━━ INFORMATION SHOWN ━━

# hsa-miR-18a-5p

Organism: Homo sapiens
Source: Harmonizome dataset MiRTarBase microRNA Targets
Set type: microRNA
Association: target gene-microRNA associations from low-throughput or high-throughput microRNA targeting studies
Measurement: association by data aggregation

Genes (159):
ABR, ACAP3, ACIN1, ACTL6A, ADAM15, AFF4, AHRR, AP3S2, ARVCF, ATM, ATP1A1, ATPSCKMT, B4GALT1, BLTP2, CA12, CA13, CANX, CCN2, CCNL1, CCT6A, CDC20, CDCA5, CIZ1, CKAP5, COX7B,
CREBL2, CSRNP3, CTDSPL, CUL4A, DAAM2, DCAF7, DCTN2, DCUN1D3, DDAH1, DDX5, DIAPH1, DICER1, EEF1A1, EEF2, EIF4EBP2, EOLA2, ERRFI1, ESR1, ETFA, ETS2, EZR, FAM120C, FEM1C, GABPA, GCH1,
GDAP2, GIGYF1, GLRX5, HERC1, HIF1A, HMGCS1, HNRNPR, HOXA9, HSF2, IGF2BP2, IGHMBP2, IRGQ, IRS4, KHDC4, LARGE1, LMNB2, LRIG3, LRRC41, MAP7D1, MATR3, MCM5, MDC1, MID1, MOB4, MSL3,
MXD3, NBEA, NCOA3, NCOA6, NR3C1, ORAI3, PAFAH1B1, PAPSS2, PARD6B, PCNA, PCNP, PDE4D, PDIK1L, PELP1, PI4KB, PKMYT1, PNPO, POGK, PON2, POPDC1, PPIA, PPP1CB, PSMB5, PTEN, RAB23,
RAB5A, RABAC1, RACK1, RASSF3, RBPJ, RICTOR, RNF157, RNF4, RPL7A, RPL9, RTL8A, SASS6, SEC24B, SERBP1, SERTAD3, SLC36A1, SMAD3, SMAD4, SMCHD1, SON, SRSF6, STX12, SUPT7L, SYPL1, TCEA2,
TCP1, TGFBR2, THRA, TLE3, TMUB2, TNFSF11, TNPO1, TNRC6B, TRAPPC1, TSC22D3, TUT1, TXNDC15, UBC, UBE2G1, UBL5, UBQLN4, UBTD2, VCF1, VPS37A, WAC, WWTR1, XYLT2, YBX3, ZC3H18, ZFAND5,
ZFP36L2, ZMYM3, ZMYND8, ZNF33A, ZNF703, ZNF708, ZNF711, ZNF770, ZSWIM6

Link: http://mirtarbase.mbc.nctu.edu.tw/php/detail.php?mirtid=MIRT000703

━━━

_WHAT IS BEING ASKED:_ Scan the lines above for the word "microRNA", then copy each line that has it.

_RESPONSE:_
Source: Harmonizome dataset MiRTarBase microRNA Targets
Set type: microRNA
Association: target gene-microRNA associations from low-throughput or high-throughput microRNA targeting studies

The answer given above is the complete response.